Anche il questionario sugli atteggiamenti offre un quadro tutto sommato in linea coi risultati del questionario dei ruoli partecipanti; in particolare emerge come l’atteggiamento di empatia verso la vittima decresca progressivamente laddove non e’ attuato intervento alcuno.

Nonostante gli inevitabili limiti di questa ricerca, ci sembra importante rilevare come l’intervento sia stato capace di arginare le prepotenze, di accrescere la consapevolezza dei ragazzi rispetto al problema, di mobilitare le risorse positive della classe ed in particolare di coloro che si erano sempre mostrati indifferenti alle prepotenze. Nelle classi ove non si e’ intervenuti in alcun modo, se non con una generica spiegazione di cosa e’ il bullismo, le prepotenze sono invece aumentate e soprattutto si e’ accresciuta la cultura del "meglio non immischiarsi", che e’ veramente disgregante, in quanto mina alla base il concetto d’unita’ del gruppo e di solidarieta’ tra pari. Intervenire, dunque non solo e’ possibile, ma oseremmo dire che e’ doveroso, sia dal punto di vista educativo, che didattico ed etico.

 

Bibliografia

Cowie H. and Sharp S. (1996) Peer counselling in schools. London, D. Fulton Publishers.

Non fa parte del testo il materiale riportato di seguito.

# Phosphotransferase system (PTS) - Xanthomonas rydalmerensis
KEGG pathway xry02060
Organism: Xanthomonas rydalmerensis (Prokaryotes > Bacteria > other Gammaproteobacteria > Xanthomonas)
Only part of this genome's gene assignments is listed here.
Class: Environmental Information Processing > Membrane transport

Interactions and regulation (reference wiring, genes placed by orthology):
- Key: -> activation, -| inhibition, => induced expression, =| repressed expression, --- binding, -+- dissociation, ..> indirect effect, -/- lost interaction, ... state change.
- ptsP -> ptsP (phosphorylation)
- pfkB is linked to beta-D-Fructose 1,6-bisphosphate (relation type not given)

Genes:
- pfkB (QN244_12230): 1-phosphofructokinase [K00882; EC 2.7.1.56]
- ptsP (QN244_06830): phosphoenolpyruvate-protein phosphotransferase (PTS system enzyme I) [K08483; EC 2.7.3.9]
- ptsP (QN244_12225): multiphosphoryl transfer protein [K23993; EC 2.7.3.9, 2.7.1.202]
MapMan bin: Protein homeostasis > protein repair > protein-L-isoaspartate methyltransferase
Species: Erigeron canadensis
Database: MapMan bin assignment (PLAZA 5.0)
Identifier: 19.5.1
Parent terms: is a Protein homeostasis > protein repair

Genes assigned to this bin (1):
- ECA232G0550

Fonzi A. ( a cura di) (1997) Il bullismo in Italia, Firenze: Giunti.

Menesini E. (1997) I mediatori socio-cognitivi del comportamento prepotente e aggressivo, Congresso AIP- Divisione Psicologia dello sviluppo, Capri, 24-26 settembre 1997.

Menesini E. (2000) ( a cura di) Bullismo: che fare?. Prevenzione e strategie di intervento nella scuola. Firenze: Giunti.

Menesini E. , Benelli B. (1999) L’operatore amico, Psicologia contemporanea, 153, 51-55.

Menesini E. Gini G. (2000) Il bullismo come processo di gruppo: adattamento e validazione del questionario "Ruoli dei partecipanti" alla popolazione italiana, Eta’ evolutiva, 66, 18-32.

Olweus, D. (1993) Bullying at school. What we know and what we can do, Oxford: Blackwell.

Pepler D.J., Craig W.M. (1995), A peek behind the fence: Naturalistic observations of aggressive children with remote audiovisual recording, Developmental Psychology, 31, 548-553

Rigby K. (1996) Bullying in schools: And what to do about it, Melbourne: Acer.

Salmivalli, C., Lagerspetz, K., Bjorqvist, K., Osterman, K., Kaukiainen, A., (1996). Bullying as a group process: participant roles and their relations to social status within the group. Aggressive Behavior, 22, 1-15.

Sharp S. & Smith, P. K. (1994). (eds.) Tackling bullying in your school: A practical handbook for teachers. London: Routledge (tr. it. Bulli e vittime nella scuola. Trento: Erikson edizioni, 1995).